(SOURCE DATA begins)
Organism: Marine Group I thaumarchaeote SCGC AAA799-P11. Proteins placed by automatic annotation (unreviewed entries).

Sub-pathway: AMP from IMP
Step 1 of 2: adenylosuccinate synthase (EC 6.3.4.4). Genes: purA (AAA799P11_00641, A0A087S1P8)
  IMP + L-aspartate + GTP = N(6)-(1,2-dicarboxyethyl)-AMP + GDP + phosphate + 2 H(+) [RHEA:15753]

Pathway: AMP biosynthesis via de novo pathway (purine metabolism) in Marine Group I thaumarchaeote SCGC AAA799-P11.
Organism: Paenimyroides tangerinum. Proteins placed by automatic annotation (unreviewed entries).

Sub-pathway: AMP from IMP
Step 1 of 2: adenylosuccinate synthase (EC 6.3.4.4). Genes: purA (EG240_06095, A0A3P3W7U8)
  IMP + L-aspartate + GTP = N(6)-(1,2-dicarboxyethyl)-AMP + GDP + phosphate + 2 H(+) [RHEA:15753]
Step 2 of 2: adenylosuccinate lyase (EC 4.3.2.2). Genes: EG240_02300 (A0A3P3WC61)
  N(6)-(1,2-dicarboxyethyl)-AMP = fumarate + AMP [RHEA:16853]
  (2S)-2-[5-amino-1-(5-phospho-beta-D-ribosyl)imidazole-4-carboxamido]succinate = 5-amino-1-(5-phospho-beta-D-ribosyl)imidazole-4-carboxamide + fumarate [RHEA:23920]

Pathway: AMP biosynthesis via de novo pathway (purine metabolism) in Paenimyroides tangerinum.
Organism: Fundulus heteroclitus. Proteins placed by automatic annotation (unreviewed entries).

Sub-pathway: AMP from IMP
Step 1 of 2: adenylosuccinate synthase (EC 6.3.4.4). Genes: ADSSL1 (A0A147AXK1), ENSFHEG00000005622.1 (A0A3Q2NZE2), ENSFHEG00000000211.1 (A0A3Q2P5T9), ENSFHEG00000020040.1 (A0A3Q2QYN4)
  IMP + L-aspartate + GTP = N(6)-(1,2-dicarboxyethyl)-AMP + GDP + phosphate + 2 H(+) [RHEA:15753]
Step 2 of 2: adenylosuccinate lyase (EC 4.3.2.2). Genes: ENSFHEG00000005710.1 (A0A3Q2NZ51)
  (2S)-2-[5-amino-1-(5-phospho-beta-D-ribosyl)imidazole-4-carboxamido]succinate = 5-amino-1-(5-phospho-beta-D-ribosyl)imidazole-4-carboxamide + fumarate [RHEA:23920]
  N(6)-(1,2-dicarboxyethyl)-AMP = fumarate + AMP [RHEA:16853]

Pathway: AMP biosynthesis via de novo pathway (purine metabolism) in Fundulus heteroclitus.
(SOURCE DATA ends)
(SOURCE DATA begins)
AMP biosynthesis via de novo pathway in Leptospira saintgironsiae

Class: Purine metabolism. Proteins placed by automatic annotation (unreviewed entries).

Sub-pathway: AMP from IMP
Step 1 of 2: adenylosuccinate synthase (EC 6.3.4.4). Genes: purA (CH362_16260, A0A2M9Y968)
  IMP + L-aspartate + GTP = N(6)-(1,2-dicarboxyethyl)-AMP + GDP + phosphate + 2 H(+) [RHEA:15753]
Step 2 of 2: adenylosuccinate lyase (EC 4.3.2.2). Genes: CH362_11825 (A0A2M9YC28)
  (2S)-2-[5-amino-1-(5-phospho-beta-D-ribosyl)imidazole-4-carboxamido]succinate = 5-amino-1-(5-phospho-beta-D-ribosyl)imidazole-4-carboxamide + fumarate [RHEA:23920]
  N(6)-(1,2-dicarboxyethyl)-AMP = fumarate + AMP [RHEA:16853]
(SOURCE DATA ends)
# WORK TASK
From the records above, retype only the lines starting at the line that contains "Organism: Marine Group" and ending at the line that contains "in Fundulus heteroclitus.", both included.

# RESPONSE
Organism: Marine Group I thaumarchaeote SCGC AAA799-P11. Proteins placed by automatic annotation (unreviewed entries).

Sub-pathway: AMP from IMP
Step 1 of 2: adenylosuccinate synthase (EC 6.3.4.4). Genes: purA (AAA799P11_00641, A0A087S1P8)
  IMP + L-aspartate + GTP = N(6)-(1,2-dicarboxyethyl)-AMP + GDP + phosphate + 2 H(+) [RHEA:15753]

Pathway: AMP biosynthesis via de novo pathway (purine metabolism) in Marine Group I thaumarchaeote SCGC AAA799-P11.
Organism: Paenimyroides tangerinum. Proteins placed by automatic annotation (unreviewed entries).

Sub-pathway: AMP from IMP
Step 1 of 2: adenylosuccinate synthase (EC 6.3.4.4). Genes: purA (EG240_06095, A0A3P3W7U8)
  IMP + L-aspartate + GTP = N(6)-(1,2-dicarboxyethyl)-AMP + GDP + phosphate + 2 H(+) [RHEA:15753]
Step 2 of 2: adenylosuccinate lyase (EC 4.3.2.2). Genes: EG240_02300 (A0A3P3WC61)
  N(6)-(1,2-dicarboxyethyl)-AMP = fumarate + AMP [RHEA:16853]
  (2S)-2-[5-amino-1-(5-phospho-beta-D-ribosyl)imidazole-4-carboxamido]succinate = 5-amino-1-(5-phospho-beta-D-ribosyl)imidazole-4-carboxamide + fumarate [RHEA:23920]

Pathway: AMP biosynthesis via de novo pathway (purine metabolism) in Paenimyroides tangerinum.
Organism: Fundulus heteroclitus. Proteins placed by automatic annotation (unreviewed entries).

Sub-pathway: AMP from IMP
Step 1 of 2: adenylosuccinate synthase (EC 6.3.4.4). Genes: ADSSL1 (A0A147AXK1), ENSFHEG00000005622.1 (A0A3Q2NZE2), ENSFHEG00000000211.1 (A0A3Q2P5T9), ENSFHEG00000020040.1 (A0A3Q2QYN4)
  IMP + L-aspartate + GTP = N(6)-(1,2-dicarboxyethyl)-AMP + GDP + phosphate + 2 H(+) [RHEA:15753]
Step 2 of 2: adenylosuccinate lyase (EC 4.3.2.2). Genes: ENSFHEG00000005710.1 (A0A3Q2NZ51)
  (2S)-2-[5-amino-1-(5-phospho-beta-D-ribosyl)imidazole-4-carboxamido]succinate = 5-amino-1-(5-phospho-beta-D-ribosyl)imidazole-4-carboxamide + fumarate [RHEA:23920]
  N(6)-(1,2-dicarboxyethyl)-AMP = fumarate + AMP [RHEA:16853]

Pathway: AMP biosynthesis via de novo pathway (purine metabolism) in Fundulus heteroclitus.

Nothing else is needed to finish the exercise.